*** Opening of Records supplied ***
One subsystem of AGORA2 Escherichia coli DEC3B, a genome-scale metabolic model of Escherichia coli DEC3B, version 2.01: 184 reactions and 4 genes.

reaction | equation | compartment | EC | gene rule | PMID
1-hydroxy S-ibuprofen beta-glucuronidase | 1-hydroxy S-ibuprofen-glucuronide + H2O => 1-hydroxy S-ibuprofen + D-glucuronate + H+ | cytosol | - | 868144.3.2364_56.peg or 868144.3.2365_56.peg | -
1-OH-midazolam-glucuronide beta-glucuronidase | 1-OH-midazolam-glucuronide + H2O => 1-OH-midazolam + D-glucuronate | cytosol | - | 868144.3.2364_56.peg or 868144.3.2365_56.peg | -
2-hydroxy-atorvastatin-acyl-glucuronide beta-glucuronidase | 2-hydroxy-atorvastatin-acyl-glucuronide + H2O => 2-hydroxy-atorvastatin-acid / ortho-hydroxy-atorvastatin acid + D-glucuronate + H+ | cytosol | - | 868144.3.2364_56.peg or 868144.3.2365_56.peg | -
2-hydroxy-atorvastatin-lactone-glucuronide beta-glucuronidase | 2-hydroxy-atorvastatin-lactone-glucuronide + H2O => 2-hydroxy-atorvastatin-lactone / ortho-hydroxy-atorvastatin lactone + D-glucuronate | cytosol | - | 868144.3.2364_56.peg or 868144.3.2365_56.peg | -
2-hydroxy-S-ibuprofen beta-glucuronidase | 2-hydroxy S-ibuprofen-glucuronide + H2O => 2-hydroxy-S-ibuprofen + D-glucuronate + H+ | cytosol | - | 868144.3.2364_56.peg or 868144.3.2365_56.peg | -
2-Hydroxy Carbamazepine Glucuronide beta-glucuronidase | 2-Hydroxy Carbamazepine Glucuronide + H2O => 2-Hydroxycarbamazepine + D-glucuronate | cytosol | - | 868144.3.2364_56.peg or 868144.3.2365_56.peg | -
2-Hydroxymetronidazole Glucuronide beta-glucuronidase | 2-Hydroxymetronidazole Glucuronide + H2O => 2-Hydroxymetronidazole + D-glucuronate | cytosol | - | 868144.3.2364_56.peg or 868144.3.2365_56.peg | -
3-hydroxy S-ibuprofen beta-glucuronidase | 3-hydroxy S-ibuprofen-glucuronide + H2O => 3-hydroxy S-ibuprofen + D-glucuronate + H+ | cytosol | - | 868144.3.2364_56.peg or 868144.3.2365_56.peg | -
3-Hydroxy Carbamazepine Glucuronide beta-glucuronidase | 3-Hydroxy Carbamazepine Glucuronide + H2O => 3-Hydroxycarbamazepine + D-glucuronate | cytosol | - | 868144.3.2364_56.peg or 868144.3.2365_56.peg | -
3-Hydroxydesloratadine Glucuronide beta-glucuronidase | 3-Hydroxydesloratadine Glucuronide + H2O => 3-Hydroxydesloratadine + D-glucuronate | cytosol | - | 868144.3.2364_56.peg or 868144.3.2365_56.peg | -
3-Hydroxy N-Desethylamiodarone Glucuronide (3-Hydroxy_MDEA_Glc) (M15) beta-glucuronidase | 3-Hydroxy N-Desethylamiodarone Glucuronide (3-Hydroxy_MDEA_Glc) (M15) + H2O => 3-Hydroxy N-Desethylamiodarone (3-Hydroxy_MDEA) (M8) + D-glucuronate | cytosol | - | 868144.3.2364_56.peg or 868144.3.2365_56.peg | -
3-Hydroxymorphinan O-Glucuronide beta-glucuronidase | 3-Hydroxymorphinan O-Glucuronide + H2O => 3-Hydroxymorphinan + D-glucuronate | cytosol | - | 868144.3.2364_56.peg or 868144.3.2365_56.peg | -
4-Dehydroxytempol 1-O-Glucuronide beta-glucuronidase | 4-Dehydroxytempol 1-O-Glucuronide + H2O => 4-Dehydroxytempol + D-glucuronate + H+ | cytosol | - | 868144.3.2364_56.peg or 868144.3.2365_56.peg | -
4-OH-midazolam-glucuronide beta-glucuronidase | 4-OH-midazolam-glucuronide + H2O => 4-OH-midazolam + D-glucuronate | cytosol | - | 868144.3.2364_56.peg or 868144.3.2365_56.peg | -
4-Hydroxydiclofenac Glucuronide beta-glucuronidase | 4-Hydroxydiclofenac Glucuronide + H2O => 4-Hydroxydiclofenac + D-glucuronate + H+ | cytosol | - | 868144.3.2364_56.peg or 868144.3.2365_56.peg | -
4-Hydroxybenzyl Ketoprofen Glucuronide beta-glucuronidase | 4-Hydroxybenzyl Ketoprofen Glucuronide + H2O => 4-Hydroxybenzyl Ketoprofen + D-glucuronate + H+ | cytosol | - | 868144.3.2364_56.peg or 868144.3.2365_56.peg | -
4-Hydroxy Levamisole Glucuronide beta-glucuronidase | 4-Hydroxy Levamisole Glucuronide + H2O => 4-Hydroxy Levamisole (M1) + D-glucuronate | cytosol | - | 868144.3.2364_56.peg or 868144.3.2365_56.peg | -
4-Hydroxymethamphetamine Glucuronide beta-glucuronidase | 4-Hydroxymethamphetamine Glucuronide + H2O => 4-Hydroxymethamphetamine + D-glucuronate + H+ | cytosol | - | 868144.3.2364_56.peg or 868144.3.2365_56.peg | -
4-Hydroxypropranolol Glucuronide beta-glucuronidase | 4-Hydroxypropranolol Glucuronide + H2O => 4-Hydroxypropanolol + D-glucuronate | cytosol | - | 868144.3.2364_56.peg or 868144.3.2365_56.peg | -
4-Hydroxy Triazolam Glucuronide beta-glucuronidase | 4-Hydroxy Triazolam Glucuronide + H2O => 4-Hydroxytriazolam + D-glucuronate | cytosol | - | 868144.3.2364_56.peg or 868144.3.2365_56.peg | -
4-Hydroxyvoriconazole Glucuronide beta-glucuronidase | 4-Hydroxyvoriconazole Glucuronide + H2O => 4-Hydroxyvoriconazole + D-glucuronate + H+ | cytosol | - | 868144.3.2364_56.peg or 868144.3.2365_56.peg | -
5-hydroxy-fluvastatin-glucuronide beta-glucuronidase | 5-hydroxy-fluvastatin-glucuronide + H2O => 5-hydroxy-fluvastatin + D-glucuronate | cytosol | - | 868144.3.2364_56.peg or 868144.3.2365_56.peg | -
*** Close of Records supplied ***
*** Opening of Records supplied ***
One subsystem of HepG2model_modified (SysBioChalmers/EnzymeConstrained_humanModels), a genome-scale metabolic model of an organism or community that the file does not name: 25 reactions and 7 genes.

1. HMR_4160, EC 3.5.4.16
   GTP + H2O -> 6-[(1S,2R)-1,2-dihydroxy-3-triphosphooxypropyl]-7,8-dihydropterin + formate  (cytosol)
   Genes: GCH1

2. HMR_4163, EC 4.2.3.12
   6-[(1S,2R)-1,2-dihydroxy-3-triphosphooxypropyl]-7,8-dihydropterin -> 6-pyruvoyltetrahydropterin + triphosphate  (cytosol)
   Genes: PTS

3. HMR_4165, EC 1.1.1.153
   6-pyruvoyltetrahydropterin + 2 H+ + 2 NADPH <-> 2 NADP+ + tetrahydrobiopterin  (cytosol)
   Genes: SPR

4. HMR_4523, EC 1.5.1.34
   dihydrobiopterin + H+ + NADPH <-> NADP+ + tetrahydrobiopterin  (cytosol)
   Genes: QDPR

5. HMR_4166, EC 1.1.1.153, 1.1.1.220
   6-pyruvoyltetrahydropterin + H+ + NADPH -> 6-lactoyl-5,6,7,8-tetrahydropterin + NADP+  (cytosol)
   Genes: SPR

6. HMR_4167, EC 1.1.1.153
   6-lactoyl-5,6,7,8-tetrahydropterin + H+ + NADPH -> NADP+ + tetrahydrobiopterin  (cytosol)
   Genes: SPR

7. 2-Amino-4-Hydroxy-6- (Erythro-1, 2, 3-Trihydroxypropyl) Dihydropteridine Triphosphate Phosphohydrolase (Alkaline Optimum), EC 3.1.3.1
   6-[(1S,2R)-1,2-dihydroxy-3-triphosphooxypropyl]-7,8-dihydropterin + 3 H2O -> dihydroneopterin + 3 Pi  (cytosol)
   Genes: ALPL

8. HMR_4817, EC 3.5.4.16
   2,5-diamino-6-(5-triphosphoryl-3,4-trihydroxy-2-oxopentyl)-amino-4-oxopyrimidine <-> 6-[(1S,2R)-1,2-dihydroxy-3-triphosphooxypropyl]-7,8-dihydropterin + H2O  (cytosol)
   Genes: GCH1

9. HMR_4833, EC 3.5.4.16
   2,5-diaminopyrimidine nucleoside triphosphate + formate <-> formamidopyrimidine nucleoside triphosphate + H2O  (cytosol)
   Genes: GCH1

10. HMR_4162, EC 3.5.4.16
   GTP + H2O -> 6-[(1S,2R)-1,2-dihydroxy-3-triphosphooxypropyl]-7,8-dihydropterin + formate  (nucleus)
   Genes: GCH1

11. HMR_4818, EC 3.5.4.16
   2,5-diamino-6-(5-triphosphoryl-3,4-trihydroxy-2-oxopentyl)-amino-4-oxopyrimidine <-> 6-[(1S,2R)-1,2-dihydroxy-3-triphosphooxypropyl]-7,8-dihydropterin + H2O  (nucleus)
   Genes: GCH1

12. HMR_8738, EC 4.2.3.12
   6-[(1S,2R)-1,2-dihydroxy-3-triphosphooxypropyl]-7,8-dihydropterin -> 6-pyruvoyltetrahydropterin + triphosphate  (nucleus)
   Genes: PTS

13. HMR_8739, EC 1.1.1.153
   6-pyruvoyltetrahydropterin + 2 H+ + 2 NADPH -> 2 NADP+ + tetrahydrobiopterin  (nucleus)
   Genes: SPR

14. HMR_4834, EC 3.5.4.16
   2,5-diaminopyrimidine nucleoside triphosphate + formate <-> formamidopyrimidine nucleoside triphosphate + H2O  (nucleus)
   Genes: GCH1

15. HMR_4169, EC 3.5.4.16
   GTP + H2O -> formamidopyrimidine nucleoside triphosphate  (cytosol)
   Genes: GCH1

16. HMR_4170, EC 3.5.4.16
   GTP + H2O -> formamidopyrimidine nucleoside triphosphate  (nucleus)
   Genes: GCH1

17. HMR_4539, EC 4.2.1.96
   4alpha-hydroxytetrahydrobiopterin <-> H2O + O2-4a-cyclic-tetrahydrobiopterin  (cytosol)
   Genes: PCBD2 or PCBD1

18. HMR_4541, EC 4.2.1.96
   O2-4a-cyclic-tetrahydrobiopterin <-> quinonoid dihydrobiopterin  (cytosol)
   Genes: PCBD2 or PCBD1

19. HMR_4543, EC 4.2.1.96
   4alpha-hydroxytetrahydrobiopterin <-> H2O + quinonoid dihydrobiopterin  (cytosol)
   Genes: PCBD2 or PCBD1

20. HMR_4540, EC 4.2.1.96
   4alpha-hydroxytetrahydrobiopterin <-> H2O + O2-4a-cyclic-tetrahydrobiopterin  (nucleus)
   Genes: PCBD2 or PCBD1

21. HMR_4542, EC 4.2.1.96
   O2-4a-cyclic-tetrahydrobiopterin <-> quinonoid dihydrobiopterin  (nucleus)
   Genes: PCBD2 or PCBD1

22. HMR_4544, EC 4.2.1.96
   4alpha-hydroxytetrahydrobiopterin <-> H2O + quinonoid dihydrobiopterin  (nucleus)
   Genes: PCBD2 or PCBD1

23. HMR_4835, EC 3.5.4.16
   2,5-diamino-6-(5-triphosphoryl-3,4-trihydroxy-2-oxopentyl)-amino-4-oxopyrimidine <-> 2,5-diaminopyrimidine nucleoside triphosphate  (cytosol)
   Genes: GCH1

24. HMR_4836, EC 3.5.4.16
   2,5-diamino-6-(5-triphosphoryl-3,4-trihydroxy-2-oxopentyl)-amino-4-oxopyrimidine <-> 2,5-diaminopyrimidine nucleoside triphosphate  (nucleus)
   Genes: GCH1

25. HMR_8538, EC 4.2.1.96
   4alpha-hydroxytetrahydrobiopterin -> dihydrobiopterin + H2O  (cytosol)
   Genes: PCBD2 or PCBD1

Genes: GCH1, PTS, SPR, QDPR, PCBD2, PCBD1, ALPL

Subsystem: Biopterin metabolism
*** Close of Records supplied ***
● **Exercise description**: Using the records above, copy all lines that include the word "nucleus".

● **Reply to the task**:
   GTP + H2O -> 6-[(1S,2R)-1,2-dihydroxy-3-triphosphooxypropyl]-7,8-dihydropterin + formate  (nucleus)
   2,5-diamino-6-(5-triphosphoryl-3,4-trihydroxy-2-oxopentyl)-amino-4-oxopyrimidine <-> 6-[(1S,2R)-1,2-dihydroxy-3-triphosphooxypropyl]-7,8-dihydropterin + H2O  (nucleus)
   6-[(1S,2R)-1,2-dihydroxy-3-triphosphooxypropyl]-7,8-dihydropterin -> 6-pyruvoyltetrahydropterin + triphosphate  (nucleus)
   6-pyruvoyltetrahydropterin + 2 H+ + 2 NADPH -> 2 NADP+ + tetrahydrobiopterin  (nucleus)
   2,5-diaminopyrimidine nucleoside triphosphate + formate <-> formamidopyrimidine nucleoside triphosphate + H2O  (nucleus)
   GTP + H2O -> formamidopyrimidine nucleoside triphosphate  (nucleus)
   4alpha-hydroxytetrahydrobiopterin <-> H2O + O2-4a-cyclic-tetrahydrobiopterin  (nucleus)
   O2-4a-cyclic-tetrahydrobiopterin <-> quinonoid dihydrobiopterin  (nucleus)
   4alpha-hydroxytetrahydrobiopterin <-> H2O + quinonoid dihydrobiopterin  (nucleus)
   2,5-diamino-6-(5-triphosphoryl-3,4-trihydroxy-2-oxopentyl)-amino-4-oxopyrimidine <-> 2,5-diaminopyrimidine nucleoside triphosphate  (nucleus)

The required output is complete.